### The task
Transcribe the listing below exactly, leaving nothing out.

### Given data
L-arabinose degradation via L-ribulose in Plantibacter flavus

Class: Carbohydrate degradation. Proteins placed by automatic annotation (unreviewed entries).

Sub-pathway: D-xylulose 5-phosphate from L-arabinose (bacterial route)
Step 1 of 3: L-arabinose isomerase (EC 5.3.1.4). Genes: araA (EDD42_2860, A0A1S7BBX2)
  beta-L-arabinopyranose = L-ribulose [RHEA:14821]
Step 2 of 3: ribulokinase (EC 2.7.1.16). Genes: araB (EDD42_2862, A0A3N2C5K8)
  D-ribulose + ATP = D-ribulose 5-phosphate + ADP + H(+) [RHEA:17601]
  L-ribulose + ATP = L-ribulose 5-phosphate + ADP + H(+) [RHEA:22072]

### Reply to the task
L-arabinose degradation via L-ribulose in Plantibacter flavus

Class: Carbohydrate degradation. Proteins placed by automatic annotation (unreviewed entries).

Sub-pathway: D-xylulose 5-phosphate from L-arabinose (bacterial route)
Step 1 of 3: L-arabinose isomerase (EC 5.3.1.4). Genes: araA (EDD42_2860, A0A1S7BBX2)
  beta-L-arabinopyranose = L-ribulose [RHEA:14821]
Step 2 of 3: ribulokinase (EC 2.7.1.16). Genes: araB (EDD42_2862, A0A3N2C5K8)
  D-ribulose + ATP = D-ribulose 5-phosphate + ADP + H(+) [RHEA:17601]
  L-ribulose + ATP = L-ribulose 5-phosphate + ADP + H(+) [RHEA:22072]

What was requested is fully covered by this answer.